How to complete this task:
The answer should consist solely of the lines from the first one below through the line containing "Caption: based on", copied exactly.

Source records:
= = = = =

Gene lists read by software from the paper's tables and supplementary files (Rummagene). Names were converted to human gene symbols, whatever the organism studied; row order is not kept.
Gene lists read by software from the paper's tables and supplementary files (Rummagene). Names were converted to human gene symbols, whatever the organism studied; row order is not kept.

Genes (12): BHLHA15, CIBAR1, CLIC4, CORO1B, CRB3, DNAJB4, HECTD2, ID4, OGN, SH3BGRL, SLC33A2, ZNF483
Column: ijms-24-09282.nxml--Gene_Name; ijms-24-09282.pdf-0-Unnamed_0; ijms-24-09282.pdf-1-Unnamed_0
Caption: based on a logistic regression algorithm. The results of the analysis are presented in **Table 2**  Results of ROC analysis based on the logistic regression algorithm for test data based on a cohort of Russian patients with high-risk LPCa and LAPCa, considering the TMPRSS2-ERG molecular subtype. LAPCa—locally advanced prostate cancer, LPCa—localized prostate cancer, AUC—Area Under Curve, CI—confidence interval, grey background—downregulated genesAUC (CI, 95%)BHLHA15CIBAR1CLIC4CORO1BCRB3DNAJB4DNM3OSEEF1A1P5HECTD2ID4MFSD3MIR222HGOGNRPLP0P6SH3BGRLZNF483

Paper: PMC10253008
Gene lists read by software from the paper's tables and supplementary files (Rummagene). Names were converted to human gene symbols, whatever the organism studied; row order is not kept.

Genes (9): A2M, C1R, CCL4L2, CD9, CXCL3, EGR2, PTGR1, SIRPB1, TNFAIP3
Column: main.nxml--Gene_name
Caption: inflammation or immune response whereas this bias was not seen in the Sahiwal MΦ (**Table 1**)  Top fold difference in gene expression in uninfected MΦ from the Holstein (H) and Sahiwal (S) breed as measured by transcriptome analysis with a MΦ enriched cDNA microarray (FDR < 0.05)SIRPB1cA2MCXCL3LTB4DHcCD9CCL4L2EGR2Unknown 1eDQAcC1RTNFAIP3

Genes (8): AOX1, CR2, FCAR, FN1, FOLR2, GPR155, LRRK2, MED1
Column: main.nxml--Gene_name_1

Paper: PMC7112524
Paper: PMC8440967
Gene lists read by software from the paper's tables and supplementary files (Rummagene). Names were converted to human gene symbols, whatever the organism studied; row order is not kept.

Column: Table_1.xlsx-Sheet1-Unnamed_3
Caption: related biochemical tests, or imaging examinations of the patients to make the final diagnosis (**Supplementary Table 1**)  Click here for additional data file
Genes (39): MAP2K1 TP53 ELN KCNJ11 GAA ACADM GABRB2 ANKS6 ASL IFIH1 ATP7B CFH P4HB ALMS1 RAG1 ABCC9 KMT2D GPI CPT2 G6PC1 EIF2AK3 MCCC1 SCN1A RYR1 FBN1 BTK MID1 MPZ MMACHC SCN5A SDHB HMGCS2 KRAS IL10RA IGHMBP2 SCN2A IL36RN TNNI3 CASZ1
Column: oncotarget-07-71087-s006.xlsx-BA9_SZ_M1-Unnamed_2
Genes (572): ABCA2 ABCA8 ABHD17B ABHD17C ABHD5 ACP7 ADAMTS14 ADARB2 ADGRL4 ADIPOR2 ADRB1 AFMID AGPAT4 AIF1L AKAP19 AMER2 AMOTL2 AMPD3 ANKRD2 ANLN ANO4 ANPEP AOPEP APBB2 APLP1 APOD ARF1 ARHGAP1 ARHGAP22 ARHGAP23 ARHGEF15 ARHGEF37 ARIH2 ARL9 ARRDC2 ASB1 ASB3 ASPA ASPH ATAD2 ATG3 ATG4C ATP10B ATP11A ATP6V1B1 ATP6V1G1 ATXN1L BACE1 BBS9 BCO2 BEST1 BIN1 BIRC2 BOK BORCS5 C10orf90 C1RL C20orf96 C21orf91 C22orf23 C4orf46 C6orf52 C8orf48 CAD CADM4 CAPN3 CAPN9 CARNS1 CASP8 CBR1 CCDC122 CCDC152 CCDC69 CCDC71 CCNE2 CD22 CD248 CD82 CDC42EP1 CDC42EP2 CDH19 CDH24 CDK18 CDK19 CDK20 CDK6 CDKN1C CDR2L CEP85 CERCAM CERS2 CFAP20DC CFL2 CHADL CHTOP CILK1 CIPC CITED4 CLCA4 CLDN1 CLDN11 CLDND1 CLMN CLN8 CLVS2 CMBL CMTM5 CNDP1 CNP CNTN2 COL4A5 COL9A2 COLEC12 COLGALT2 COMMD1 CORO1C CPNE2 CREB5 CRTC3 CSTF2T CTTN CUEDC1 CWC25 CYB5B CYB5R2 CYREN CYTH1 DAGLB DAPK2 DBNDD2 DCLK3 DCTN5 DENND2D DEPTOR DIP2A DIP2B DIPK1C DISC1 DIXDC1 DNAI4 DNER DNM2 DOCK10 DOCK9 DPYSL5 DRC1 DRC11 DUSP10 DYRK2 DZIP1 EDIL3 EEIG1 EFHD1 EFS ELL3 ELOVL1 EML2 ENDOD1 ENO4 ENOSF1 ENOX2 ENPP2 ERBB3 ERLN ERMN EVI2A FA2H FAM107B FAM124A FAM13C FAM222A FBXL12 FBXO17 FEZ1 FLNC FMN2 FMNL3 FNTA FOLH1 FOXN2 FRMD4B FRYL FUT1 FUT8 FZD5 GAB1 GABPB1 GABRG3 GALNT6 GINS1 GINS4 GJB1 GJC2 GLB1 GLDC GLDN GLTP GOLGA6L10 GOLGA6L4 GP1BA GPD1 GPIHBP1 GPR37 GPR6 GPR62 GPX3 GREM1 GTF2E1 GTF2E2 GTF2IRD2 GTF2IRD2B HAPLN2 HBA1 HBA2 HBB HBEGF HHIP HIKESHI HIP1 HNRNPF HNRNPLL HSD11B1 HSD17B3 HSPA2 ICE1 ICOSLG IFT38 IKZF3 INSYN2B IP6K3 IPO13 ITGA2 ITIH4 JADE3 JAK3 JAKMIP3 JAM3 JPH4 KCNE5 KCNH8 KCNMB1 KCTD4 KDSR KIAA1755 KIF13B KLF13 KLHL4 KLK6 KRT17 LAMP1 LAMP2 LAMP5 LAYN LDB3 LDLRAP1 LGR5 LIPA LIPE LITAF LMTK1 LRP2 LRRC8D LSM14B LSMEM1 MAG MAL MAMLD1 MAN1C1 MAN2A1 MAN2A2 MAP6D1 MAP7 MARCKSL1 MAST4 MAU2 MBNL2 MCCC2 MED18 MGAT5 MICALL1 MINDY1 MITF MOB3B MOBP MOG MORN1 MOSPD2 MPHOSPH6 MPPED2 MTFR1 MTHFD2L MTMR10 MTRFR MTSS1 MTUS1 MVB12B MYBL1 MYCN MYO18A MYO1D MYO1E MYO9B MYOT MYRF NALF1 NCOA6 NDE1 NEFM NEK11 NEK3 NEURL2 NFASC NINJ2 NIPAL3 NIPAL4 NIT1 NKX6-2 NMRK1 NOL4L NOL7 NPC1 NPHP4 NPY NR2F1 NT5DC3 NUDCD2 NUDT13 NUP155 NUP85 NXPE3 OLFM4 OLIG2 ONECUT2 OPALIN OTUD7B OXER1 PACC1 PADI2 PAQR4 PCBP4 PCDHAC1 PCDHB11 PCSK4 PCSK6 PDCL PDE1B PDE1C PDE7B PDE8A PHF20 PHLDB1 PI16 PIEZO2 PIGN PIGU PIK3C2B PIK3R3 PIP4K2A PLA2G4C PLCL1 PLD1 PLEKHG3 PLEKHH1 PLLP PLP1 PLPP2 PLPPR1 PLXDC2 PLXNB3 PMP22 PNMA5 POGLUT2 POLM POLR1G POLR2D POLR2J3 POPDC1 PPFIBP2 PPM1D PPP1R14A PPP2R1B PPP6R3 PRIMA1 PROX1 PRR18 PRR5L PRRG1 PSEN1 PTPDC1 PXK QDPR RANBP17 RARRES2 RASGRP3 RASIP1 RASSF2 RBP7 RCAN3 RECQL REEP3 RFFL RFPL2 RHBDL2 RHOG RHOU RILPL2 RIOK2 RNF125 RNF130 RNF34 RSPH3 RTKN RWDD3 S1PR5 SAP30 SCD SEC14L5 SEC61G SEMA3B SEMA3G SEMA4D SEMA6A SEPTIN4 SEPTIN8 SERINC5 SF3B3 SFR1 SFRP1 SGK2 SH2D5 SH3TC2 SHC4 SHKBP1 SHROOM4 SHTN1 SIGLEC8 SIK3 SIRAL2 SIRT2 SLAIN1 SLC12A2 SLC12A9 SLC16A2 SLC22A15 SLC25A13 SLC25A37 SLC25A51 SLC31A2 SLC35B3 SLC35D2 SLC44A1 SLC45A3 SLC51B SLC5A11 SLC6A13 SLC6A9 SLCO1A2 SLCO2B1 SLCO3A1 SLF2 SMAD3 SMIM5 SMOC1 SNIP1 SNRNP40 SNTG1 SNX1 SNX18 SOCS6 SOX10 SOX8 SPATA13 SPATS2L SPDYA SPECC1 SPNS3 SPOCK3 SPTLC2 SRCIN1 ST18 STK3 STMN4 SUN2 SYBU SYNGR2 SYNJ2 SYPL1 TANC1 TARS3 TBC1D12 TBC1D2 TCEAL5 TCEAL6 TCN2 TDRD3 TF TFEB TFPI TGFA THSD7A TJAP1 TLE4 TMC5 TMC6 TMC7 TMCC3 TMEM125 TMEM139 TMEM140 TMEM144 TMEM165 TMEM171 TMEM229A TMEM235 TMEM278 TMEM38B TMEM63A TMEM74 TMEM87A TMEM98 TMTC2 TPPP TPPP3 TRAF3IP3 TRAK2 TRAM1L1 TRERF1 TRIM59 TRMT44 TRPM6 TSEN2 TSPAN15 TTC28 TTYH2 TUBA1A TYMS TYW1B UBE2I UGT8 UNC5B UPRT URB1 USH1C USP54 VAMP3 VASH1 VAV3 VN1R1 VRK2 VWA1 WDFY4 WDR44 WHRN WIPF1 WIPF2 XPO6 YBEY YIPF4 ZBED3 ZDHHC20 ZDHHC9 ZFP57 ZMYM3 ZNF2 ZNF311 ZNF503 ZNF527 ZNF536 ZNF573 ZNF599 ZNF718 ZNF93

= = = = =

Answer below:
Gene lists read by software from the paper's tables and supplementary files (Rummagene). Names were converted to human gene symbols, whatever the organism studied; row order is not kept.
Gene lists read by software from the paper's tables and supplementary files (Rummagene). Names were converted to human gene symbols, whatever the organism studied; row order is not kept.

Genes (12): BHLHA15, CIBAR1, CLIC4, CORO1B, CRB3, DNAJB4, HECTD2, ID4, OGN, SH3BGRL, SLC33A2, ZNF483
Column: ijms-24-09282.nxml--Gene_Name; ijms-24-09282.pdf-0-Unnamed_0; ijms-24-09282.pdf-1-Unnamed_0
Caption: based on a logistic regression algorithm. The results of the analysis are presented in **Table 2**  Results of ROC analysis based on the logistic regression algorithm for test data based on a cohort of Russian patients with high-risk LPCa and LAPCa, considering the TMPRSS2-ERG molecular subtype. LAPCa—locally advanced prostate cancer, LPCa—localized prostate cancer, AUC—Area Under Curve, CI—confidence interval, grey background—downregulated genesAUC (CI, 95%)BHLHA15CIBAR1CLIC4CORO1BCRB3DNAJB4DNM3OSEEF1A1P5HECTD2ID4MFSD3MIR222HGOGNRPLP0P6SH3BGRLZNF483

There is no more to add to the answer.